Hmi Pekanbaru - Ada banyak literatur yang membahas “pragmatisme”. Kata ini sendiri memiliki porsi dalam kajian-kajian filsafat barat. Salah satunya dalam buku philosophy of education mendefinisikannya sebagai berikut, “The pragmatist proceeds from the basic premise that the human capability of theorizing is integral to intelligent practice. Theory and practice are not separate spheres; rather, theories and distinctions are tools or maps for finding our way in the world”.

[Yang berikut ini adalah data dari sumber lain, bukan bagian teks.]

Biosynthesis of cofactors - Alcaligenes faecalis ZD02 (part 1 of 2)
KEGG pathway afa01240
Organism: Alcaligenes faecalis ZD02 (Prokaryotes > Bacteria > Betaproteobacteria > Alcaligenes)
Class: Pathway map

Heme biosynthesis, plants and bacteria, glutamate => heme (module M00121, complete in this genome):
1. L-Glutamate => L-Glutamyl-tRNA(Glu). tRNA(Glu) + L-Glutamate + ATP <=> L-Glutamyl-tRNA(Glu) + Diphosphate + AMP (R05578, EC 6.1.1.17). Catalysed by glutamyl-tRNA synthetase: UZ73_13865.
2. L-Glutamyl-tRNA(Glu) => (S)-4-Amino-5-oxopentanoate. L-Glutamyl-tRNA(Glu) + NADPH + H+ <=> (S)-4-Amino-5-oxopentanoate + tRNA(Glu) + NADP+ (R04109, EC 1.2.1.70). Catalysed by glutamyl-tRNA reductase: UZ73_12785.
3. (S)-4-Amino-5-oxopentanoate => 5-Aminolevulinate. 5-Aminolevulinate <=> (S)-4-Amino-5-oxopentanoate (R02272, EC 5.4.3.8). Catalysed by glutamate-1-semialdehyde 2,1-aminomutase: UZ73_13675.
4. 5-Aminolevulinate => Porphobilinogen. 2 5-Aminolevulinate <=> Porphobilinogen + 2 H2O (R00036, EC 4.2.1.24). Catalysed by porphobilinogen synthase: UZ73_11285.
5. Porphobilinogen => Hydroxymethylbilane. 4 Porphobilinogen + H2O <=> Hydroxymethylbilane + 4 Ammonia (R00084, EC 2.5.1.61). Catalysed by hydroxymethylbilane synthase: UZ73_01255.
6. Hydroxymethylbilane => Uroporphyrinogen III. Hydroxymethylbilane <=> Uroporphyrinogen III + H2O (R03165, EC 4.2.1.75). Catalysed by uroporphyrinogen-III synthase: UZ73_01250.
7. Uroporphyrinogen III => Coproporphyrinogen III. Uroporphyrinogen III <=> Coproporphyrinogen III + 4 CO2 (R03197, EC 4.1.1.37). Catalysed by uroporphyrinogen decarboxylase: UZ73_08855.
8. Coproporphyrinogen III => Protoporphyrinogen IX. Coproporphyrinogen III + Oxygen <=> Protoporphyrinogen IX + 2 CO2 + 2 H2O (R03220, EC 1.3.3.3). Catalysed by coproporphyrinogen III oxidase: UZ73_02935. Alternatively: Coproporphyrinogen III + 2 S-Adenosyl-L-methionine <=> Protoporphyrinogen IX + 2 CO2 + 2 L-Methionine + 2 5'-Deoxyadenosine (R06895, EC 1.3.98.3). Catalysed by oxygen-independent coproporphyrinogen III oxidase: UZ73_01385.
9. Protoporphyrinogen IX => Protoporphyrin. Protoporphyrinogen IX + 3 Acceptor <=> Protoporphyrin + 3 Reduced acceptor (R12605, EC 1.3.99.-). Catalysed by protoporphyrinogen IX oxidase: UZ73_03100.
10. Protoporphyrin => Heme. Protoporphyrin + Fe2+ <=> Heme + 2 H+ (R00310, EC 4.98.1.1). Catalysed by protoporphyrin/coproporphyrin ferrochelatase: UZ73_03970.

Ubiquinone biosynthesis, prokaryotes, chorismate (+ polyprenyl-PP) => ubiquinol (module M00117, complete in this genome):
1. Chorismate <=> 4-Hydroxybenzoate. 4-Hydroxybenzoate + Pyruvate <=> Chorismate (R01302, EC 4.1.3.40). Catalysed by chorismate lyase: UZ73_00760.
2. 4-Hydroxybenzoate + all-trans-Polyprenyl diphosphate => 4-Hydroxy-3-polyprenylbenzoate. all-trans-Polyprenyl diphosphate + 4-Hydroxybenzoate <=> 4-Hydroxy-3-polyprenylbenzoate + Diphosphate (R05000, EC 2.5.1.39). Catalysed by 4-hydroxybenzoate polyprenyltransferase: UZ73_11640.
3. 4-Hydroxy-3-polyprenylbenzoate => 2-Polyprenylphenol. 2-Polyprenylphenol + CO2 <=> 4-Hydroxy-3-polyprenylbenzoate (R04985, EC 4.1.1.98). Catalysed by 4-hydroxy-3-polyprenylbenzoate decarboxylase: UZ73_07005; flavin prenyltransferase: UZ73_12805.
4. 2-Polyprenylphenol => 2-Polyprenyl-6-hydroxyphenol. 2-Polyprenylphenol + NADPH + H+ + Oxygen <=> 2-Polyprenyl-6-hydroxyphenol + NADP+ + H2O (R08768, EC 1.14.13.240). Catalysed by 2-polyprenylphenol 6-hydroxylase: UZ73_09235.
5. 2-Polyprenyl-6-hydroxyphenol => 2-Polyprenyl-6-methoxyphenol. 2-Polyprenyl-6-hydroxyphenol + S-Adenosyl-L-methionine <=> 2-Polyprenyl-6-methoxyphenol + S-Adenosyl-L-homocysteine (R08769, EC 2.1.1.222). Catalysed by 2-polyprenyl-6-hydroxyphenyl methylase / 3-demethylubiquinone-9 3-methyltransferase: UZ73_02415.
6. 2-Polyprenyl-6-methoxyphenol => 2-Methoxy-6-all-trans-polyprenyl-1,4-benzoquinol. 2-Polyprenyl-6-methoxyphenol + Oxygen <=> 2-Methoxy-6-all-trans-polyprenyl-1,4-benzoquinol + H2O (R12658, EC 1.14.13.-). Catalysed by 2-octaprenyl-6-methoxyphenol hydroxylase: UZ73_04775.
7. 2-Methoxy-6-all-trans-polyprenyl-1,4-benzoquinol => 5-Methoxy-2-methyl-3-(all-trans-polyprenyl)benzene-1,4-diol. S-Adenosyl-L-methionine + 2-Methoxy-6-all-trans-polyprenyl-1,4-benzoquinol <=> S-Adenosyl-L-homocysteine + 5-Methoxy-2-methyl-3-(all-trans-polyprenyl)benzene-1,4-diol (R09737, EC 2.1.1.201). Catalysed by demethylmenaquinone methyltransferase / 2-methoxy-6-polyprenyl-1,4-benzoquinol methylase: UZ73_13250.
8. 5-Methoxy-2-methyl-3-(all-trans-polyprenyl)benzene-1,4-diol => 3-Demethylubiquinol. 5-Methoxy-2-methyl-3-(all-trans-polyprenyl)benzene-1,4-diol + Reduced acceptor + Oxygen <=> 3-Demethylubiquinol + Acceptor + H2O (R12067, EC 1.14.99.60). Catalysed by 3-demethoxyubiquinol 3-hydroxylase: UZ73_07855.
9. 3-Demethylubiquinol => Ubiquinol. S-Adenosyl-L-methionine + 3-Demethylubiquinol <=> S-Adenosyl-L-homocysteine + Ubiquinol (R12657, EC 2.1.1.64). Catalysed by 2-polyprenyl-6-hydroxyphenyl methylase / 3-demethylubiquinone-9 3-methyltransferase: UZ73_02415.

Siroheme biosynthesis, glutamyl-tRNA => siroheme (module M00846, complete in this genome):
1. L-Glutamyl-tRNA(Glu) => (S)-4-Amino-5-oxopentanoate. Reaction R04109 (UZ73_12785), as in step 2 of module M00121.
2. (S)-4-Amino-5-oxopentanoate => 5-Aminolevulinate. Reaction R02272 (UZ73_13675), as in step 3 of module M00121.
3. 5-Aminolevulinate => Porphobilinogen. Reaction R00036 (UZ73_11285), as in step 4 of module M00121.
4. Porphobilinogen => Hydroxymethylbilane. Reaction R00084 (UZ73_01255), as in step 5 of module M00121.
5. Hydroxymethylbilane => Uroporphyrinogen III. Reaction R03165 (UZ73_01250), as in step 6 of module M00121.
6. Uroporphyrinogen III => Precorrin 2. 2 S-Adenosyl-L-methionine + Uroporphyrinogen III <=> 2 S-Adenosyl-L-homocysteine + Precorrin 2 (R03194, EC 2.1.1.107). Catalysed by uroporphyrin-III C-methyltransferase / precorrin-2 dehydrogenase / sirohydrochlorin ferrochelatase: UZ73_01565, UZ73_11070; uroporphyrin-III C-methyltransferase: UZ73_01525.
7. Precorrin 2 => Sirohydrochlorin. Precorrin 2 + NAD+ <=> Sirohydrochlorin + NADH + H+ (R03947, EC 1.3.1.76). Catalysed by uroporphyrin-III C-methyltransferase / precorrin-2 dehydrogenase / sirohydrochlorin ferrochelatase: UZ73_01565, UZ73_11070.
8. Sirohydrochlorin => Siroheme. Siroheme + 2 H+ <=> Fe2+ + Sirohydrochlorin (R02864, EC 4.99.1.4). Catalysed by uroporphyrin-III C-methyltransferase / precorrin-2 dehydrogenase / sirohydrochlorin ferrochelatase: UZ73_01565, UZ73_11070.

Artinya pragmatisme dalam kacamata filsafat menitikberatkan analisa pada tindakan manusia. Sebagai turunan dari materialisme dan empirisisme yang melihat kebenaran pada aspek material (nyata), pragmatisme memandang bahwa teori pada dasarnya adalah alat untuk memenuhi tujuan hidup manusia di dunia.
Memang pada dasarnya Manusia tidak dapat terlepas dengan kebutuhan material, akan tetapi yang dimaksud dalam kajian pragmatisme adalah nilai guna atau manfaat yang dapat dirasakan bagi kehidupan khalayak ramai / masyarakat bukan dirinya sendiri (individual). Tersirat bahwa pragmatisme yang sebenarnya mengarah pada kebermanfaatan pada semua komponen masyarakat.
Yang menjadi masalah adalah terjadinya Radikalisme Pragmatis Materialistis yaitu, kemutlakan berfikir pragmatis/manfaat secara kebendaan. Karena pada dasarnya Ideologi Pragmatisme merupakan paham yang bersifat Absolutisme artinnya, adanya upaya mengarah pada pemutlakan nilai guna dan manfaat.
Misalnya, mahasiswa tersebut tidak mau melakukan kegiatan ilmiah jika tidak memperoleh insentif uang yang benar-benar sesuai, mencukupi dan layak bagi dirinya. Bukan pada upaya pemerolehan nilai pengetahuan dan pemahaman yang kongkret dibutuhkan oleh pengembangan kemampuan. Walaupun di luar bidang ilmunya sekalipun.
Dalam hal ini, bukan tataran menolak kekreatifitasan dan inovasi. Akan tetapi lebih pada level menolak faktor Determinisme yang terdapat dalam paham Pragmatisme. Artinya menolak pada arah berfikir yang menyatakan bahwa satu-satunya faktor yang menentukan segala kehidupan adalah nilai guna dan manfaat. Apalagi jika ditambah dengan arah berfikir yang meterialistis.
Orientasi ilmiah dalam pendidikan pun mengalami perubahan paradigma menjadi orientasi Pragmatisme Materialistis yang pada akhirnya menghasilkan generasi-generasi yang korup. Wajar saja jika kasus korupsi tidak kehabisan stock untuk memproduksi dan memperkenalkan aktor-aktor baru. Karena Pendidikan yang menjdi agen pencetak generasi masa depan sudah kerap dengan budaya Pragmatisme Materialistis.
Ini sungguh sebuah kondisi yang sangat ironis, ada sebuah pembusukan makna ilmiah. Mahasiswa bukan lagi berfikir mencari ilmu untuk mengabdi kepada masyarakat. Akan tetapi berfikir pada level bagaimana mencari keuntungan sebanyak-banyaknya untuk dirinya dengan menggunakan kegiatan ilmiah sebagai saham.
Jika seperti ini jangan berharap mahasiswa yang dulunya dianggap sebagai agen pengawas dan pengawal Pemerintah dapat berfikir kritis terhadap kebijakan pemerintah. Ia pun mudah tersandra oleh insentif materialistis yang diberikan pemerintah sebagai upaya MENINA BOBO Kan. Ia pasti sibuk dengan kegiatan yang dapat memperoleh materi untuk dirinya dan dapat mengangkat citranya. Ia cenderung mau-mau saja menerima sesuatu, yang penting untung buat dirinya.
Asas Praduga pun hilang, bahkan berubah mejadi rutinitas. Paradigma tersebut harus segera dirubah sebelum menjadi budaya yang mengakar, seharusnya mahasiswa dapat menjadikan bidang ilmu yang digelutnya sebagai wujud pengabdian pada bangsa dan tidak boleh lengah dengan kondisi-kondisi yang tidak sebagaimana mestinya.